#### RECORDS SUPPLIED
LIPI: predicted functional interactions
Reactome functional interaction network. Organism: Homo sapiens.

- LIPI has a predicted functional interaction (classifier score) with LIPH (0.89).
A KEGG organism pathway
Organism: Leishmania major (Eukaryotes > Protists > Euglenozoa > Kinetoplasts)

Reaction sequence 1:
1) Tetrahydrofolate <=> 5,10-Methylenetetrahydrofolate. 5,10-Methylenetetrahydrofolate + Glycine + H2O <=> Tetrahydrofolate + L-Serine (R00945, EC 2.1.2.1). Catalysed by glycine hydroxymethyltransferase: SHMT-S (LMJF_14_1320), SHMT-L (LMJF_28_2370).
2) 5,10-Methylenetetrahydrofolate <=> 5,10-Methenyltetrahydrofolate. 5,10-Methylenetetrahydrofolate + NADP+ <=> 5,10-Methenyltetrahydrofolate + NADPH (R01220, EC 1.5.1.5). Catalysed by methylenetetrahydrofolate dehydrogenase (NADP+) / methenyltetrahydrofolate cyclohydrolase / formyltetrahydrofolate synthetase: FTHS (LMJF_30_2600).
3) 5,10-Methenyltetrahydrofolate <=> 10-Formyltetrahydrofolate. 5,10-Methenyltetrahydrofolate + H2O <=> 10-Formyltetrahydrofolate + H+ (R01655, EC 3.5.4.9). Catalysed by methylenetetrahydrofolate dehydrogenase (NADP+) / methenyltetrahydrofolate cyclohydrolase / formyltetrahydrofolate synthetase: FTHS.
4) 10-Formyltetrahydrofolate <=> Tetrahydrofolate. Tetrahydrofolate + Formate + ATP <=> ADP + Orthophosphate + 10-Formyltetrahydrofolate (R00943, EC 6.3.4.3). Catalysed by methylenetetrahydrofolate dehydrogenase (NADP+) / methenyltetrahydrofolate cyclohydrolase / formyltetrahydrofolate synthetase: FTHS.

Further reactions:
* 5-Methyltetrahydrofolate <=> Tetrahydrofolate. 5-Methyltetrahydrofolate + L-Homocysteine <=> Tetrahydrofolate + L-Methionine (R00946, EC 2.1.1.13). Catalysed by 5-methyltetrahydrofolate--homocysteine methyltransferase: LMJF_07_0090.
* Tetrahydrofolate <=> 5,10-Methylenetetrahydrofolate. [Protein]-S8-aminomethyldihydrolipoyllysine + Tetrahydrofolate <=> Dihydrolipoylprotein + 5,10-Methylenetetrahydrofolate + Ammonia (R04125, EC 2.1.2.10). Catalysed by glycine cleavage system T protein (aminomethyltransferase): GCVT-2 (LMJF_36_3810), GCVT1 (LMJF_36_3800).
* 5,10-Methylenetetrahydrofolate => 5-Methyltetrahydrofolate. 5-Methyltetrahydrofolate + NADP+ <=> 5,10-Methylenetetrahydrofolate + NADPH + H+ (R01224, EC 1.5.1.20). Catalysed by methylenetetrahydrofolate reductase [NAD(P)H]: LMJF_36_6390.
* 5,10-Methylenetetrahydrofolate <=> Dihydrofolate. dUMP + 5,10-Methylenetetrahydrofolate <=> Dihydrofolate + dTMP (R02101, EC 2.1.1.45). Catalysed by dihydrofolate reductase / thymidylate synthase: DHFR-TS (LMJF_06_0860).
* Dihydrofolate <=> Tetrahydrofolate. Tetrahydrofolate + NAD+ <=> Dihydrofolate + NADH + H+ (R00936, EC 1.5.1.3). Catalysed by dihydrofolate reductase / thymidylate synthase: DHFR-TS.
* Dihydrofolate <=> Tetrahydrofolate. Tetrahydrofolate + NADP+ <=> Dihydrofolate + NADPH + H+ (R00939, EC 1.5.1.3). Catalysed by dihydrofolate reductase / thymidylate synthase: DHFR-TS.
* 5,10-Methylenetetrahydrofolate => 5-Methyltetrahydrofolate. 5-Methyltetrahydrofolate + NAD+ <=> 5,10-Methylenetetrahydrofolate + NADH + H+ (R07168, EC 1.5.1.20). Catalysed by methylenetetrahydrofolate reductase [NAD(P)H]: LMJF_36_6390.
* 5,10-Methenyltetrahydrofolate => Folinic acid. Folinic acid <=> 5,10-Methenyltetrahydrofolate + H2O (R02300, EC 2.1.2.10). Catalysed by glycine cleavage system T protein (aminomethyltransferase): GCVT-2, GCVT1.
* 10-Formyltetrahydrofolate => Tetrahydrofolate. L-Methionyl-tRNA + 10-Formyltetrahydrofolate <=> Tetrahydrofolate + N-Formylmethionyl-tRNA (R03940, EC 2.1.2.9). Catalysed by methionyl-tRNA formyltransferase: LMJF_32_2240.
* Folate => Tetrahydrofolate. Tetrahydrofolate + 2 NAD+ <=> Folate + 2 NADH + 2 H+ (R00937, EC 1.5.1.3). Catalysed by dihydrofolate reductase / thymidylate synthase: DHFR-TS.
* Folate => Tetrahydrofolate. Tetrahydrofolate + 2 NADP+ <=> Folate + 2 NADPH + 2 H+ (R00940, EC 1.5.1.3). Catalysed by dihydrofolate reductase / thymidylate synthase: DHFR-TS.
* Folate <=> Dihydrofolate. Dihydrofolate + NAD+ <=> Folate + NADH + H+ (R02235, EC 1.5.1.3). Catalysed by dihydrofolate reductase / thymidylate synthase: DHFR-TS.
* Folate <=> Dihydrofolate. Dihydrofolate + NADP+ <=> Folate + NADPH + H+ (R02236, EC 1.5.1.3). Catalysed by dihydrofolate reductase / thymidylate synthase: DHFR-TS.

Name of this pathway: One carbon pool by folate - Leishmania major
KEGG pathway lma00670
Class: Metabolism > Metabolism of cofactors and vitamins

Modules complete in this genome:
* Methionine degradation (M00035)
* C1-unit interconversion, eukaryotes (M00141)
* Glycine cleavage system (M00621)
########
• INSTRUCTIONS FOR THE TASK:
The lines to retype, exactly and only, run from the first line of the material through the line with "5-Methyltetrahydrofolate <=> Tetrahydrofolate.".

• RESULT:
LIPI: predicted functional interactions
Reactome functional interaction network. Organism: Homo sapiens.

- LIPI has a predicted functional interaction (classifier score) with LIPH (0.89).
A KEGG organism pathway
Organism: Leishmania major (Eukaryotes > Protists > Euglenozoa > Kinetoplasts)

Reaction sequence 1:
1) Tetrahydrofolate <=> 5,10-Methylenetetrahydrofolate. 5,10-Methylenetetrahydrofolate + Glycine + H2O <=> Tetrahydrofolate + L-Serine (R00945, EC 2.1.2.1). Catalysed by glycine hydroxymethyltransferase: SHMT-S (LMJF_14_1320), SHMT-L (LMJF_28_2370).
2) 5,10-Methylenetetrahydrofolate <=> 5,10-Methenyltetrahydrofolate. 5,10-Methylenetetrahydrofolate + NADP+ <=> 5,10-Methenyltetrahydrofolate + NADPH (R01220, EC 1.5.1.5). Catalysed by methylenetetrahydrofolate dehydrogenase (NADP+) / methenyltetrahydrofolate cyclohydrolase / formyltetrahydrofolate synthetase: FTHS (LMJF_30_2600).
3) 5,10-Methenyltetrahydrofolate <=> 10-Formyltetrahydrofolate. 5,10-Methenyltetrahydrofolate + H2O <=> 10-Formyltetrahydrofolate + H+ (R01655, EC 3.5.4.9). Catalysed by methylenetetrahydrofolate dehydrogenase (NADP+) / methenyltetrahydrofolate cyclohydrolase / formyltetrahydrofolate synthetase: FTHS.
4) 10-Formyltetrahydrofolate <=> Tetrahydrofolate. Tetrahydrofolate + Formate + ATP <=> ADP + Orthophosphate + 10-Formyltetrahydrofolate (R00943, EC 6.3.4.3). Catalysed by methylenetetrahydrofolate dehydrogenase (NADP+) / methenyltetrahydrofolate cyclohydrolase / formyltetrahydrofolate synthetase: FTHS.

Further reactions:
* 5-Methyltetrahydrofolate <=> Tetrahydrofolate. 5-Methyltetrahydrofolate + L-Homocysteine <=> Tetrahydrofolate + L-Methionine (R00946, EC 2.1.1.13). Catalysed by 5-methyltetrahydrofolate--homocysteine methyltransferase: LMJF_07_0090.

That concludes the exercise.